Brief => Below are records; copy every line in them that holds the word "subunit".

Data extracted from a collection
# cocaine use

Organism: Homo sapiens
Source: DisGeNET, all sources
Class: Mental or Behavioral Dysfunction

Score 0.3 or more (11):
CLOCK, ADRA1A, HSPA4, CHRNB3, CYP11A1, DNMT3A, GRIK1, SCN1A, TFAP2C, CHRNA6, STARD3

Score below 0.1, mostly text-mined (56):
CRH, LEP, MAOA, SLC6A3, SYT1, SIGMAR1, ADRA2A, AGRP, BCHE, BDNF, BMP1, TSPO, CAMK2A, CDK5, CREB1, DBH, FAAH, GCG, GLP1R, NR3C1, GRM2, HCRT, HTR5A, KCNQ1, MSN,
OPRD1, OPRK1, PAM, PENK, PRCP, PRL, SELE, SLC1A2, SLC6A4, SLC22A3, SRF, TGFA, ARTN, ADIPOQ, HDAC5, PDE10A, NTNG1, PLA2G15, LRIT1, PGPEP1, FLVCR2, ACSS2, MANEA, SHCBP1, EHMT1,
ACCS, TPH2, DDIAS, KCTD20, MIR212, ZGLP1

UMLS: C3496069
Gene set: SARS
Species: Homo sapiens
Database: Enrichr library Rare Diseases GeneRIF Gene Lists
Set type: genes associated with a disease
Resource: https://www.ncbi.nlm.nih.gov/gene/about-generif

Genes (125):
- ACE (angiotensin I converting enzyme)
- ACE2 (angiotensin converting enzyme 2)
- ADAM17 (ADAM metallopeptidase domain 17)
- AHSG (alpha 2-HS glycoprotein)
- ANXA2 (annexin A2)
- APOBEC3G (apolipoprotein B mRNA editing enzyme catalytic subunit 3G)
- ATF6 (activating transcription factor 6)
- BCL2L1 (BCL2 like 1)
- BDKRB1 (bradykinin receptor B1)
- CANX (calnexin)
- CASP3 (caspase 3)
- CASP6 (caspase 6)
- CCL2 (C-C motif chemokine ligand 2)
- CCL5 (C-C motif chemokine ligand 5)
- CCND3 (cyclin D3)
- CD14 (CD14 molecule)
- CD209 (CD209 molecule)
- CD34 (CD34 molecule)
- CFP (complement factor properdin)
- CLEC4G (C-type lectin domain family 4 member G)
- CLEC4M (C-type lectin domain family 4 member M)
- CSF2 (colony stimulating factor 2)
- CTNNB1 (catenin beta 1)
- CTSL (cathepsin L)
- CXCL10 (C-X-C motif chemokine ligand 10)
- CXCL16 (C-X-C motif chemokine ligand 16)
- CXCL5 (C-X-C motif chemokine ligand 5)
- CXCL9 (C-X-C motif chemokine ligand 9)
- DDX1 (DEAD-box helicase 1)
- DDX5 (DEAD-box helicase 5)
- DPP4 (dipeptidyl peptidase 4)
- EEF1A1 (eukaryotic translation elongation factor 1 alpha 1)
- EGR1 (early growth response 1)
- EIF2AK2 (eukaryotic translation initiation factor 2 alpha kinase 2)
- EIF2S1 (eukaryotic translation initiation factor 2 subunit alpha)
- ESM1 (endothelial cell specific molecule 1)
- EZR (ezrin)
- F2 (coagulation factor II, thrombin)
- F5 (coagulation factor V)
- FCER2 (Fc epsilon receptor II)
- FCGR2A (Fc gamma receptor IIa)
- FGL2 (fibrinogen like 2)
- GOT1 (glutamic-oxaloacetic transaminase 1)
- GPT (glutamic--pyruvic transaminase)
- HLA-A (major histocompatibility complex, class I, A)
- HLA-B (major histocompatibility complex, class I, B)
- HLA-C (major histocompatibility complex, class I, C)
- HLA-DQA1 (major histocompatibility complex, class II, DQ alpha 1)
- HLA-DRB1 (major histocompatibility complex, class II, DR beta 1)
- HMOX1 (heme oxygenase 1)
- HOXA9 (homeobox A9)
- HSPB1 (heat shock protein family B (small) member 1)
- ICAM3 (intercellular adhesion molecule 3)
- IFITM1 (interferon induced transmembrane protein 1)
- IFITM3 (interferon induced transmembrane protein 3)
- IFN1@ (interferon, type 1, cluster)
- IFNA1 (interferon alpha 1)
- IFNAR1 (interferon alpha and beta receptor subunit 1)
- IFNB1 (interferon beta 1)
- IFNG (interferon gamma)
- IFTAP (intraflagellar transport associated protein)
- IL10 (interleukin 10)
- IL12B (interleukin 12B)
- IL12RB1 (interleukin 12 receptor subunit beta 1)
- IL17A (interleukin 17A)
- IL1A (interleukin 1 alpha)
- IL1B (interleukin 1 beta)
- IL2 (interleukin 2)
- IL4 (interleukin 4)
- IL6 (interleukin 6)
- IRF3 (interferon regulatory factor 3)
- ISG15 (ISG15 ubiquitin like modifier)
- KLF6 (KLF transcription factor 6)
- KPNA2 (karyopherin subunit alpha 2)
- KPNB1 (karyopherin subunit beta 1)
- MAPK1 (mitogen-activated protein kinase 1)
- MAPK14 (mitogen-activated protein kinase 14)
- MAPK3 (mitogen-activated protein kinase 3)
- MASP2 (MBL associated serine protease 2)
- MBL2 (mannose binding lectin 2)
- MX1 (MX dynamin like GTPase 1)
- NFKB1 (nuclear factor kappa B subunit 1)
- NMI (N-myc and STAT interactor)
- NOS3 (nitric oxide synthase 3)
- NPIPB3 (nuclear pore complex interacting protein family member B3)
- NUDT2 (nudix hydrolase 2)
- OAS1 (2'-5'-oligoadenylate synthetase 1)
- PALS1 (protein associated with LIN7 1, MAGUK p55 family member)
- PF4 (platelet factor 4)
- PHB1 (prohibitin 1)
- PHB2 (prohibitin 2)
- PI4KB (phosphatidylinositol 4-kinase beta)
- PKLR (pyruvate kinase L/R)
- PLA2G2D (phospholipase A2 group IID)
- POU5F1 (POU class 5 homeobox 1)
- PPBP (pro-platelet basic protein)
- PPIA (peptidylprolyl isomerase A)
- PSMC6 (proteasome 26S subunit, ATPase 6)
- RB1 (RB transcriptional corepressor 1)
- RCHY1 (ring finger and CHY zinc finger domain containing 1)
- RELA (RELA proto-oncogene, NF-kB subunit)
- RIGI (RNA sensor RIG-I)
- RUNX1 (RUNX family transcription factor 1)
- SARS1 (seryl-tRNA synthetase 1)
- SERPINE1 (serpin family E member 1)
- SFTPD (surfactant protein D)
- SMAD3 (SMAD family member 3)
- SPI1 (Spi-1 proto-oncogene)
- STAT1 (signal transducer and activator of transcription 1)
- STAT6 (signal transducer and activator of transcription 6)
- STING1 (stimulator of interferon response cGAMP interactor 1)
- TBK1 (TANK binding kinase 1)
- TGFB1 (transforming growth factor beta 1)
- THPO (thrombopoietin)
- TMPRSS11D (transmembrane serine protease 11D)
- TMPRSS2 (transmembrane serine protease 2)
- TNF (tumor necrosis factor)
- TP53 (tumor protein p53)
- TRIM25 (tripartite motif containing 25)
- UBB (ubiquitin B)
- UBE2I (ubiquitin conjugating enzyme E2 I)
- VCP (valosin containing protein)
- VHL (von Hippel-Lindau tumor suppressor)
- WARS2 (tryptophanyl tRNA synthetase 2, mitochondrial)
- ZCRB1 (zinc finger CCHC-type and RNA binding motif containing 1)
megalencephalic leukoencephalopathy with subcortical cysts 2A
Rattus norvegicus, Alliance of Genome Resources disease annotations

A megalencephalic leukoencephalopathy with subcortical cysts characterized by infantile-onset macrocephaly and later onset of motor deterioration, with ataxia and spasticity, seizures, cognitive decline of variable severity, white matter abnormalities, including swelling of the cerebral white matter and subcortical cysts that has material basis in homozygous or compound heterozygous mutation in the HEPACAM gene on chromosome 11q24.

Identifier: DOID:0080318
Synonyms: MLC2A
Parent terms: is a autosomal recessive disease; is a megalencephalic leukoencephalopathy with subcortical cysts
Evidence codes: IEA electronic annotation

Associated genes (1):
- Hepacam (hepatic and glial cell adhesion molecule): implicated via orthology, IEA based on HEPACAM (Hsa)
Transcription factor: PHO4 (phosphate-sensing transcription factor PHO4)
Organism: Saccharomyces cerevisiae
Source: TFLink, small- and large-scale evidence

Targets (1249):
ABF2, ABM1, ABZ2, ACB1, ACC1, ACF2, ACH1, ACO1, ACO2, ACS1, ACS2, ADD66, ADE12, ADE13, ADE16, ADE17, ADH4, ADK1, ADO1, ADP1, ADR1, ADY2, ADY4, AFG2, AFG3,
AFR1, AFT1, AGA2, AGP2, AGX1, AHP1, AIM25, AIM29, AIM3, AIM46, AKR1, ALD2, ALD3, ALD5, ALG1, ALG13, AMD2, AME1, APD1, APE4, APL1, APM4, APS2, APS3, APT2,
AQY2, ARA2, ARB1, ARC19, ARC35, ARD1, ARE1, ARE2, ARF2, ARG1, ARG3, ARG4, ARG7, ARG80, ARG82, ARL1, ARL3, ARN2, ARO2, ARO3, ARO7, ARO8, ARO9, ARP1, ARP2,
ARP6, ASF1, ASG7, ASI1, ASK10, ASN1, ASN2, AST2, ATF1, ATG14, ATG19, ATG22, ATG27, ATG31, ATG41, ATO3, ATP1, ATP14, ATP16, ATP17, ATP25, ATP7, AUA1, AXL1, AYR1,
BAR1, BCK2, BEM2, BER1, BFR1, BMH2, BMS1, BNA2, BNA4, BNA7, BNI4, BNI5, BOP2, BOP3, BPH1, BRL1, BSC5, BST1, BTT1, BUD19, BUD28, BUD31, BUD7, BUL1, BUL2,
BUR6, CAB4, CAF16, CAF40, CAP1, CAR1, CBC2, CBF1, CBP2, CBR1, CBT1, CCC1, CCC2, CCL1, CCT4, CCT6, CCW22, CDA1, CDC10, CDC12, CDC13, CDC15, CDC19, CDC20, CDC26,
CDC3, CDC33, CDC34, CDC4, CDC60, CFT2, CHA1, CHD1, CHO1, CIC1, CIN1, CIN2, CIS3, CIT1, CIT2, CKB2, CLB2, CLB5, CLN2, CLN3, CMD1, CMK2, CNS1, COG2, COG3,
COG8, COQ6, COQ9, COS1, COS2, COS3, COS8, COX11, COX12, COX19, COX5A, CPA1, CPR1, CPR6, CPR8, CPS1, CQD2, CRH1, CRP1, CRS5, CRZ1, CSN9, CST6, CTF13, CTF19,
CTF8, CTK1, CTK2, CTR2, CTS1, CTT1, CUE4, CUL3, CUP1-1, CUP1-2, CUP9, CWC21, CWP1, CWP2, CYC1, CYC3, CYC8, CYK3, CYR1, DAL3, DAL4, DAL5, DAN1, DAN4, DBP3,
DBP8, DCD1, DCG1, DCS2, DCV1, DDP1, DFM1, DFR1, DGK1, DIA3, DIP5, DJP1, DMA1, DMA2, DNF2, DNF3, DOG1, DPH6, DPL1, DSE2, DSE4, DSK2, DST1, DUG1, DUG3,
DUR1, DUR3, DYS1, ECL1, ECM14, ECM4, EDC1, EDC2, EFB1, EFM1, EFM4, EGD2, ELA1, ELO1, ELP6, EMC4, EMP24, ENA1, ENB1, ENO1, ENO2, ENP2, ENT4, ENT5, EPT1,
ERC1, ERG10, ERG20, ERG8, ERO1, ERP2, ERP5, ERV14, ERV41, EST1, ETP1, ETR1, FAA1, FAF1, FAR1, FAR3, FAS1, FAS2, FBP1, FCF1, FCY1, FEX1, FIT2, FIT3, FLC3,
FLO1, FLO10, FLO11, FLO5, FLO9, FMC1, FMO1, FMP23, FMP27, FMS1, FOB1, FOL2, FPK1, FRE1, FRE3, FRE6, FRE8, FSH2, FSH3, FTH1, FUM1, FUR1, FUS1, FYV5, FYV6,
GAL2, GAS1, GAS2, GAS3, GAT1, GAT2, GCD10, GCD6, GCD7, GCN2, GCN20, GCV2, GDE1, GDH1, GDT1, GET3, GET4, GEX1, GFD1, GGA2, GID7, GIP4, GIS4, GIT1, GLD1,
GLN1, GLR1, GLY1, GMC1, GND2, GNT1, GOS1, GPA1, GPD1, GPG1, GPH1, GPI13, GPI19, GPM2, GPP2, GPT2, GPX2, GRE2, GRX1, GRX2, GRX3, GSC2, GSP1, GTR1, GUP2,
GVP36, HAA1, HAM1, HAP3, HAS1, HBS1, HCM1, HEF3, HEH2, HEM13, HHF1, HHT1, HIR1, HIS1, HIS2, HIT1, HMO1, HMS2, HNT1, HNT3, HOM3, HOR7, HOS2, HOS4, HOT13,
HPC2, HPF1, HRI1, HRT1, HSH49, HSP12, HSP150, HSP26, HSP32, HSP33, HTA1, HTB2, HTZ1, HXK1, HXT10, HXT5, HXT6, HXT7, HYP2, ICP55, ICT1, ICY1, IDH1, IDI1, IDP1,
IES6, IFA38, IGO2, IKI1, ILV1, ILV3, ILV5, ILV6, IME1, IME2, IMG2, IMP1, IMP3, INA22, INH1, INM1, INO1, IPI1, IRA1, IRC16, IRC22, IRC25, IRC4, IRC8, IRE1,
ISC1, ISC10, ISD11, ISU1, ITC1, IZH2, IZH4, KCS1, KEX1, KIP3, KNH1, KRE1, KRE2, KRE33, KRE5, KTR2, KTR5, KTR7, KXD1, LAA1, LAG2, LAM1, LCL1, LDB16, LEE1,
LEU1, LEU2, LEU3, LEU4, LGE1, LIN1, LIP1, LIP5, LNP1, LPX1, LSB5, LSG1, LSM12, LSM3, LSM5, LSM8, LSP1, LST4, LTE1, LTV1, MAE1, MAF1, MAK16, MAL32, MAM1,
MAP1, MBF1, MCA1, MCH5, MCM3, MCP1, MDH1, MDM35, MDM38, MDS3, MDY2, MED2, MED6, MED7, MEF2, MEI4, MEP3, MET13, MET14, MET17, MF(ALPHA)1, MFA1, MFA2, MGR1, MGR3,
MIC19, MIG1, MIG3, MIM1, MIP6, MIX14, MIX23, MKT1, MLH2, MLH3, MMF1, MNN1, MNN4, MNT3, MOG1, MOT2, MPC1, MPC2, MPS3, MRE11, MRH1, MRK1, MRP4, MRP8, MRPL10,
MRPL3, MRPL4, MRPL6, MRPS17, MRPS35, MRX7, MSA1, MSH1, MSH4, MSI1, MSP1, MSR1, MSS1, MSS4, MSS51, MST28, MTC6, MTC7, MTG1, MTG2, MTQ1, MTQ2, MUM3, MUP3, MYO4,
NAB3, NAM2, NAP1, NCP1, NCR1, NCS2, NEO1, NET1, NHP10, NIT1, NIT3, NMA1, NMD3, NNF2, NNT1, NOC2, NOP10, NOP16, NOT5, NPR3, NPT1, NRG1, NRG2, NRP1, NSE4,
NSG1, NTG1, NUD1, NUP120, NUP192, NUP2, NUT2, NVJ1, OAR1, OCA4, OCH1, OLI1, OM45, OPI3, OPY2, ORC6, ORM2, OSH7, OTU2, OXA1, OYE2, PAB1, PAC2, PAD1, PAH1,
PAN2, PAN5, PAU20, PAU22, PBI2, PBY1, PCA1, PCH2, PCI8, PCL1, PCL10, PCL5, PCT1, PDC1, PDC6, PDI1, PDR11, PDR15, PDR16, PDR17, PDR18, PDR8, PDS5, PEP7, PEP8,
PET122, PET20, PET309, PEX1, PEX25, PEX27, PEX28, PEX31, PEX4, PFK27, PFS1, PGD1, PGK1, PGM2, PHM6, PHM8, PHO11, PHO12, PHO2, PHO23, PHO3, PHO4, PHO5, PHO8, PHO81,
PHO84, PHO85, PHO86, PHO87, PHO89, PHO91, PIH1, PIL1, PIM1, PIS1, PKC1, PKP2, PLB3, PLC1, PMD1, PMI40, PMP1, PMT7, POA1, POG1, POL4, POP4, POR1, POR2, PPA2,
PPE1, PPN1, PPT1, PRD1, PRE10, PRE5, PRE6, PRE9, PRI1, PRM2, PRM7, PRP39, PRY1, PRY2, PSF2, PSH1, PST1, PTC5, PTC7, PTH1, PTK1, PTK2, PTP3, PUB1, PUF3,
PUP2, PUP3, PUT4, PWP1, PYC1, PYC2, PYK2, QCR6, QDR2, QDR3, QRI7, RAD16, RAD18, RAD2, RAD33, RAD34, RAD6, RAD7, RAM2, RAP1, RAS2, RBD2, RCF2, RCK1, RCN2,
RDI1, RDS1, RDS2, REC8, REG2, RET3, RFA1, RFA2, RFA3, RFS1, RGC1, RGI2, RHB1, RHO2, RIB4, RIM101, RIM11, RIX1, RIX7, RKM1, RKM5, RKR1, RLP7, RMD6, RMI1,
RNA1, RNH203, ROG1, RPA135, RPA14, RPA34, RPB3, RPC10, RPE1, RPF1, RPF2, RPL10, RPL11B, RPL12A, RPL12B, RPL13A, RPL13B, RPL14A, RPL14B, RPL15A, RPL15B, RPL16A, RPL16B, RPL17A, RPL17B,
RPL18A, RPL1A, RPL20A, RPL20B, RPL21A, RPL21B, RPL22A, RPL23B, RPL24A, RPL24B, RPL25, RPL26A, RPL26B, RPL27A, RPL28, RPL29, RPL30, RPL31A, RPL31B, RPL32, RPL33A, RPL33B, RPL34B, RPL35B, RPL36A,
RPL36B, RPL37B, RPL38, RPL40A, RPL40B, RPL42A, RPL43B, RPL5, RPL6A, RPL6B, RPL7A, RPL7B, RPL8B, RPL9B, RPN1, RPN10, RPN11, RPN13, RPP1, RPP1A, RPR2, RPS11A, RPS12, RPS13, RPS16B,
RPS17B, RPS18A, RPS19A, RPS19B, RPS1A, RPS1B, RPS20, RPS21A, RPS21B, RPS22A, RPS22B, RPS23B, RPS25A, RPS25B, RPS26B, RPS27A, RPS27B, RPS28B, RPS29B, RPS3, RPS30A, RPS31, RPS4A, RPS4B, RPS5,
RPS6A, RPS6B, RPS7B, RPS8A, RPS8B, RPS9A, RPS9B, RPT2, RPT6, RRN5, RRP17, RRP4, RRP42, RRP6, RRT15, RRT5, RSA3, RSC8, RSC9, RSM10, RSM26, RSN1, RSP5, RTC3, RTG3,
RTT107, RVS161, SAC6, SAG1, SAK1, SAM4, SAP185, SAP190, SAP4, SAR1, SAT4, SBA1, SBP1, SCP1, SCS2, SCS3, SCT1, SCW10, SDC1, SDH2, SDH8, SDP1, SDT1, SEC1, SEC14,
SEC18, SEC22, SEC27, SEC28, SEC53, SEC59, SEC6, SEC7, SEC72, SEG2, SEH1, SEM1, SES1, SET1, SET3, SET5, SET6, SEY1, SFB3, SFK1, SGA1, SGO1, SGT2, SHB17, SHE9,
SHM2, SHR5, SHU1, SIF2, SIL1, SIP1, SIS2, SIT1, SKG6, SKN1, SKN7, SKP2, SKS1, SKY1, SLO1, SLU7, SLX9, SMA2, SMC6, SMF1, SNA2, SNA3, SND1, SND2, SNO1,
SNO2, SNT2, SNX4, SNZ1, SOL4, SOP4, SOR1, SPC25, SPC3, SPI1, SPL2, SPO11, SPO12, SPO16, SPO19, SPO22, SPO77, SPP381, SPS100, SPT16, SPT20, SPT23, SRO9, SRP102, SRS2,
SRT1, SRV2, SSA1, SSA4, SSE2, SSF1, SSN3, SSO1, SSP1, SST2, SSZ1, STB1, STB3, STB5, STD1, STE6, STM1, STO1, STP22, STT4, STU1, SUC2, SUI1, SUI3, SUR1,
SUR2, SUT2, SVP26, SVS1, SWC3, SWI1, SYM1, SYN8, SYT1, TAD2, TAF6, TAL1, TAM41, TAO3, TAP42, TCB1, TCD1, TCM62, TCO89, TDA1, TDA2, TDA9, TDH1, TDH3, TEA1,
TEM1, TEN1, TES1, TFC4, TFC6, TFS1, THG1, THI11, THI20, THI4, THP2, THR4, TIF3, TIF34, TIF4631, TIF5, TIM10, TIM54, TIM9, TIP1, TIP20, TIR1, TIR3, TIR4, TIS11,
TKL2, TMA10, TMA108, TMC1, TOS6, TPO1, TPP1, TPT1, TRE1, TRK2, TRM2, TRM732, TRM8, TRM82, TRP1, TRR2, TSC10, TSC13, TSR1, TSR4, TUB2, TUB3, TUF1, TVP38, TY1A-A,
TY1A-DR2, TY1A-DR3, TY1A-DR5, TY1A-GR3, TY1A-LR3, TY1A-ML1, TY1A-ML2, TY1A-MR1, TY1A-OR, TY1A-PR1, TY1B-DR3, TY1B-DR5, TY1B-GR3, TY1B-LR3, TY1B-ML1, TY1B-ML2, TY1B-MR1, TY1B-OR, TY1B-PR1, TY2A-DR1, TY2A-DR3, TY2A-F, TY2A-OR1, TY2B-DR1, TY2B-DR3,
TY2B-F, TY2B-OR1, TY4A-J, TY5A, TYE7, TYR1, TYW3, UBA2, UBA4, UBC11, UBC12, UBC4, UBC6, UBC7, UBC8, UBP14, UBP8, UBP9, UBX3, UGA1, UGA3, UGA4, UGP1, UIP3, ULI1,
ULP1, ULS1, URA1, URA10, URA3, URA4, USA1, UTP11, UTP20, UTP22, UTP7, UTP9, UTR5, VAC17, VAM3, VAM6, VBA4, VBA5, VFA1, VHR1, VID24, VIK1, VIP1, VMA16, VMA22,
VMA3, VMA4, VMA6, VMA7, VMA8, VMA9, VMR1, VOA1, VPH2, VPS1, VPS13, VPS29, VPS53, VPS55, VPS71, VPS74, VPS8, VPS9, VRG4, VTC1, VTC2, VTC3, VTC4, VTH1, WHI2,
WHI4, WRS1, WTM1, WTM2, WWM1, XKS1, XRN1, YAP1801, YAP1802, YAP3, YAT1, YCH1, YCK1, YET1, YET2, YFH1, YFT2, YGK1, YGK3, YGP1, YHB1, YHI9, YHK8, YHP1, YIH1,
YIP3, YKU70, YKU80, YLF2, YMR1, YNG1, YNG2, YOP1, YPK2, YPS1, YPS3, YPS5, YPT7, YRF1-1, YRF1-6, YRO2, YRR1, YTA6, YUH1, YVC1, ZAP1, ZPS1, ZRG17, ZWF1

Result =>
- APOBEC3G (apolipoprotein B mRNA editing enzyme catalytic subunit 3G)
- EIF2S1 (eukaryotic translation initiation factor 2 subunit alpha)
- IFNAR1 (interferon alpha and beta receptor subunit 1)
- IL12RB1 (interleukin 12 receptor subunit beta 1)
- KPNA2 (karyopherin subunit alpha 2)
- KPNB1 (karyopherin subunit beta 1)
- NFKB1 (nuclear factor kappa B subunit 1)
- PSMC6 (proteasome 26S subunit, ATPase 6)
- RELA (RELA proto-oncogene, NF-kB subunit)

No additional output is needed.